Oh, he has the right to do so, sure, just as Tom Cruise has the right to try and sells us on Scientology.

I honestly think that this whole "Hollywood = left wing actors" is only perpetrated by a handful. I've no idea how business is run there, but as far as actors go, it feels like one Alec Baldwin is worth ten other liberal actors, people who swing left but, like many of their conservative creative counterparts, don't try to make politics their defining work issue. It's always the vocal minority that creates the illusion of a powerful majority.

I'm willing to bet that most of the time we see a traditionally labelled leftist actor campaign for something in a magazine (say, US Weekly or Entertainment Weekly), the campaigns themselves tend to be apolitical in the first place.

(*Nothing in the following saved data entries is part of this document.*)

r_0060: 3-isopropylmalate dehydratase | 0.000281865 prot_M7X0Z1 + (2R,3S)-3-isopropylmalate => 2-isopropylmaleic acid + H2O | cytoplasm | 4.2.1.33 | RHTO_07040 | -
r_0061: 3-isopropylmalate dehydrogenase | 0.278479 prot_M7WSB2 + (2R,3S)-3-isopropylmalate + NAD => (2S)-2-isopropyl-3-oxosuccinate + H+ + NADH | cytoplasm | 1.1.1.85 | RHTO_07196 | -
r_0029: 2-oxo-4-methyl-3-carboxypentanoate decarboxylation | 0.00935725 prot_M7WE11 + (2S)-2-isopropyl-3-oxosuccinate + H+ => 4-methyl-2-oxopentanoate + carbon dioxide | cytoplasm | 2.6.1.42 | RHTO_05760 | -
r_0917: phosphoserine phosphatase (L-serine) | 0.421697 prot_M7WQA8 + 3-phospho-serine + H2O => L-serine + phosphate | cytoplasm | 3.1.3.3 | RHTO_03868 | -
r_1055_EXP_2: tryptophan synthase (indoleglycerol phosphate) | 0.437841 prot_M7X7Q0 + 1-C-(indol-3-yl)glycerol 3-phosphate + L-serine => glyceraldehyde 3-phosphate + H2O + L-tryptophan | cytoplasm | 4.2.1.20 | RHTO_04214 | -
r_0486_EXP_1: glyceraldehyde-3-phosphate dehydrogenase | glyceraldehyde 3-phosphate + NAD + phosphate => 1,3-bisphospho-D-glycerate + H+ + NADH | cytoplasm | 1.2.1.12 | RHTO0S_19e00408g | -
r_0356: diphosphoglyceromutase | 0.00211814 prot_M7XRQ3 + 1,3-bisphospho-D-glycerate => 2,3-bisphospho-D-glyceric acid + H+ | cytoplasm | 5.4.2.11 | RHTO_07773 | -
r_0356_REV: diphosphoglyceromutase (reversible) | 0.00211814 prot_M7XRQ3 + 2,3-bisphospho-D-glyceric acid + H+ => 1,3-bisphospho-D-glycerate | cytoplasm | 5.4.2.11 | RHTO_07773 | -
r_0486_REV_EXP_1: glyceraldehyde-3-phosphate dehydrogenase (reversible) | 1,3-bisphospho-D-glycerate + H+ + NADH => glyceraldehyde 3-phosphate + NAD + phosphate | cytoplasm | 1.2.1.12 | RHTO0S_19e00408g | -
r_0486_EXP_2: glyceraldehyde-3-phosphate dehydrogenase | 0.0242113 prot_M7WNF8 + glyceraldehyde 3-phosphate + NAD + phosphate => 1,3-bisphospho-D-glycerate + H+ + NADH | cytoplasm | 1.2.1.12 | RHTO_01292 | -
r_0486_REV_EXP_2: glyceraldehyde-3-phosphate dehydrogenase (reversible) | 0.145399 prot_M7WNF8 + 1,3-bisphospho-D-glycerate + H+ + NADH => glyceraldehyde 3-phosphate + NAD + phosphate | cytoplasm | 1.2.1.12 | RHTO_01292 | -
r_0486_EXP_3: glyceraldehyde-3-phosphate dehydrogenase | 0.0230216 prot_M7WI96 + glyceraldehyde 3-phosphate + NAD + phosphate => 1,3-bisphospho-D-glycerate + H+ + NADH | cytoplasm | 1.2.1.12 | RHTO_03746 | -
r_0486_REV_EXP_3: glyceraldehyde-3-phosphate dehydrogenase (reversible) | 0.138255 prot_M7WI96 + 1,3-bisphospho-D-glycerate + H+ + NADH => glyceraldehyde 3-phosphate + NAD + phosphate | cytoplasm | 1.2.1.12 | RHTO_03746 | -
r_1048: transaldolase | 0.765363 prot_M7X0R7 + glyceraldehyde 3-phosphate + sedoheptulose 7-phosphate => D-erythrose 4-phosphate + D-fructose 6-phosphate | cytoplasm | 2.2.1.2 | RHTO_06955 | -
r_0042_EXP_2: 3-deoxy-D-arabino-heptulosonate 7-phosphate synthetase | 0.0911293 prot_M7XJ78 + D-erythrose 4-phosphate + H2O + phosphoenolpyruvate => 7-phospho-2-dehydro-3-deoxy-D-arabino-heptonic acid + phosphate | cytoplasm | 2.5.1.54 | RHTO_03757 | -
r_1048_REV: transaldolase (reversible) | 0.434486 prot_M7X0R7 + D-erythrose 4-phosphate + D-fructose 6-phosphate => glyceraldehyde 3-phosphate + sedoheptulose 7-phosphate | cytoplasm | 2.2.1.2 | RHTO_06955 | -
r_1049_REV_EXP_1: transketolase 1 (reversible) | 0.171102 prot_M7XNL9 + glyceraldehyde 3-phosphate + sedoheptulose 7-phosphate => D-xylulose 5-phosphate + ribose-5-phosphate | cytoplasm | 2.2.1.1 | RHTO_03248 | -
r_0984_REV: ribulose 5-phosphate 3-epimerase (reversible) | 0.0054312 prot_M7XEA2 + D-xylulose 5-phosphate => D-ribulose 5-phosphate | cytoplasm | 5.1.3.1 | RHTO_05984 | -
r_0982: ribose-5-phosphate isomerase | 0.000254546 prot_M7WUP8 + D-ribulose 5-phosphate => ribose-5-phosphate | cytoplasm | 5.3.1.6 | RHTO_06311 | -
r_0916_EXP_1: phosphoribosylpyrophosphate synthetase | 16.6734 prot_M7XKF0 + ATP + ribose-5-phosphate => AMP + H+ + PRPP | cytoplasm | 2.7.6.1 | RHTO_02591 | -
r_0225: ATP phosphoribosyltransferase | 3.35823 prot_M7WYE8 + ATP + PRPP => 5-phosphoribosyl-ATP + diphosphate | cytoplasm | 2.4.2.17 | RHTO_07750 | -
r_0910: phosphoribosyl-ATP pyrophosphatase | 0.37331 prot_M7X6U2 + 5-phosphoribosyl-ATP + H2O => 1-(5-phosphoribosyl)-5'-AMP + diphosphate + H+ | cytoplasm | 1.1.1.23, 3.5.4.19, 3.6.1.31 | RHTO_00514 | -
r_0909: phosphoribosyl-AMP cyclohydrolase | 0.37331 prot_M7X6U2 + 1-(5-phosphoribosyl)-5'-AMP + H2O => 1-(5-phospho-D-ribosyl)-5-[(5-phospho-D-ribosylamino)methylideneamino]imidazole-4-carboxamide | cytoplasm | 1.1.1.23, 3.5.4.19, 3.6.1.31 | RHTO_00514 | -
r_0007: 1-(5-phosphoribosyl)-5-[(5-phosphoribosylamino)methylideneamino)imidazole-4-carboxamide isomerase | 0.246189 prot_M7Y0M2 + 1-(5-phospho-D-ribosyl)-5-[(5-phospho-D-ribosylamino)methylideneamino]imidazole-4-carboxamide => 5-[(5-phospho-1-deoxy-D-ribulos-1-ylamino)methylideneamino]-1-(5-phospho-D-ribosyl)imidazole-4-carboxamide | cytoplasm | 5.3.1.16 | RHTO_00551 | -
r_0563: Imidazole-glycerol-3-phosphate synthase | 0.0029591 prot_M7WYZ8 + 5-[(5-phospho-1-deoxy-D-ribulos-1-ylamino)methylideneamino]-1-(5-phospho-D-ribosyl)imidazole-4-carboxamide + L-glutamine => AICAR + D-erythro-1-(imidazol-4-yl)glycerol 3-phosphate + H+ + L-glutamate | cytoplasm | 2.4.2.-, 4.1.3.- | RHTO_00280 | -
r_0564: imidazoleglycerol-phosphate dehydratase | 0.00628278 prot_M7WT15 + D-erythro-1-(imidazol-4-yl)glycerol 3-phosphate => 3-(imidazol-4-yl)-2-oxopropyl dihydrogen phosphate + H2O | cytoplasm | 4.2.1.19 | RHTO_02077 | -
r_0916_EXP_2: phosphoribosylpyrophosphate synthetase | 17.4057 prot_M7XHB5 + ATP + ribose-5-phosphate => AMP + H+ + PRPP | cytoplasm | 2.7.6.1 | RHTO_04328 | -
r_0982_REV: ribose-5-phosphate isomerase (reversible) | 0.000193504 prot_M7WUP8 + ribose-5-phosphate => D-ribulose 5-phosphate | cytoplasm | 5.3.1.6 | RHTO_06311 | -
r_0984: ribulose 5-phosphate 3-epimerase | 0.000994444 prot_M7XEA2 + D-ribulose 5-phosphate => D-xylulose 5-phosphate | cytoplasm | 5.1.3.1 | RHTO_05984 | -
r_1049_EXP_1: transketolase 1 | 0.171102 prot_M7XNL9 + D-xylulose 5-phosphate + ribose-5-phosphate => glyceraldehyde 3-phosphate + sedoheptulose 7-phosphate | cytoplasm | 2.2.1.1 | RHTO_03248 | -
r_1049_REV_EXP_2: transketolase 1 (reversible) | 0.17074 prot_M7WY13 + glyceraldehyde 3-phosphate + sedoheptulose 7-phosphate => D-xylulose 5-phosphate + ribose-5-phosphate | cytoplasm | 2.2.1.1 | RHTO_03251 | -
r_1049_EXP_2: transketolase 1 | 0.17074 prot_M7WY13 + D-xylulose 5-phosphate + ribose-5-phosphate => glyceraldehyde 3-phosphate + sedoheptulose 7-phosphate | cytoplasm | 2.2.1.1 | RHTO_03251 | -
r_1050_REV_EXP_1: transketolase 2 (reversible) | 0.171102 prot_M7XNL9 + D-fructose 6-phosphate + glyceraldehyde 3-phosphate => D-erythrose 4-phosphate + D-xylulose 5-phosphate | cytoplasm | 2.2.1.1 | RHTO_03248 | -
r_1050_EXP_1: transketolase 2 | 0.171102 prot_M7XNL9 + D-erythrose 4-phosphate + D-xylulose 5-phosphate => D-fructose 6-phosphate + glyceraldehyde 3-phosphate | cytoplasm | 2.2.1.1 | RHTO_03248 | -
r_0886: phosphofructokinase | 0.0728883 prot_M7X6S3 + ATP + D-fructose 6-phosphate => ADP + D-fructose 1,6-bisphosphate + H+ | cytoplasm | 2.7.1.11 | RHTO_00494 | -
r_1050_REV_EXP_2: transketolase 2 (reversible) | 0.17074 prot_M7WY13 + D-fructose 6-phosphate + glyceraldehyde 3-phosphate => D-erythrose 4-phosphate + D-xylulose 5-phosphate | cytoplasm | 2.2.1.1 | RHTO_03251 | -
r_1050_EXP_2: transketolase 2 | 0.17074 prot_M7WY13 + D-erythrose 4-phosphate + D-xylulose 5-phosphate => D-fructose 6-phosphate + glyceraldehyde 3-phosphate | cytoplasm | 2.2.1.1 | RHTO_03251 | -
r_1054_REV: triose-phosphate isomerase (reversible) | 5.07842e-06 prot_M7WME7 + glyceraldehyde 3-phosphate => dihydroxyacetone phosphate | cytoplasm | 5.3.1.1 | RHTO_01329 | -
r_1054: triose-phosphate isomerase | 0.00982674 prot_M7WME7 + dihydroxyacetone phosphate => glyceraldehyde 3-phosphate | cytoplasm | 5.3.1.1 | RHTO_01329 | -
r_0887: phosphofructokinase (s7p) | 0.0728883 prot_M7X6S3 + ATP + sedoheptulose 7-phosphate => ADP + H+ + sedoheptulose 1,7-bisphosphate | cytoplasm | 2.7.1.11 | RHTO_00494 | -
r_2126: sedoheptulose bisphosphatase | 1.76012 prot_M7X3G0 + sedoheptulose 1,7-bisphosphate => phosphate + sedoheptulose 7-phosphate | cytoplasm | 3.1.3.37 | RHTO_05036 | -
r_0892_EXP_1: phosphoglycerate kinase | 1,3-bisphospho-D-glycerate + ADP => 3-phosphonato-D-glycerate(3-) + ATP | cytoplasm | 2.7.2.3 | RHTO0S_30e00254g | -
r_0891_EXP_1: phosphoglycerate dehydrogenase | 0.0037381 prot_M7X688 + 3-phosphonato-D-glycerate(3-) + NAD => 3-phospho-hydroxypyruvate + H+ + NADH | cytoplasm | 1.1.1.399, 1.1.1.95 | RHTO_00279 | -
r_0891_EXP_2: phosphoglycerate dehydrogenase | 0.00281674 prot_M7XHJ1 + 3-phosphonato-D-glycerate(3-) + NAD => 3-phospho-hydroxypyruvate + H+ + NADH | cytoplasm | 1.1.1.399, 1.1.1.95 | RHTO_07093 | -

I'd posit that you're much more likely to see coverage of celebrities at events for Breast Cancer or AIDS Awareness as opposed to, say, gun control or opposition to Iraq.


To be quite brually honest...I wish they'd all shut up and just act.

I don't really need to know about their politics as I don't go to actors (or musicians either) for their political acumen or guidance.
Yet you applaud any "right wing" actor who speaks up?

And why exactly should they "shut up". Would you tell a plumber or doctor to shut up? If not, why are entertainers a special class with limited rights?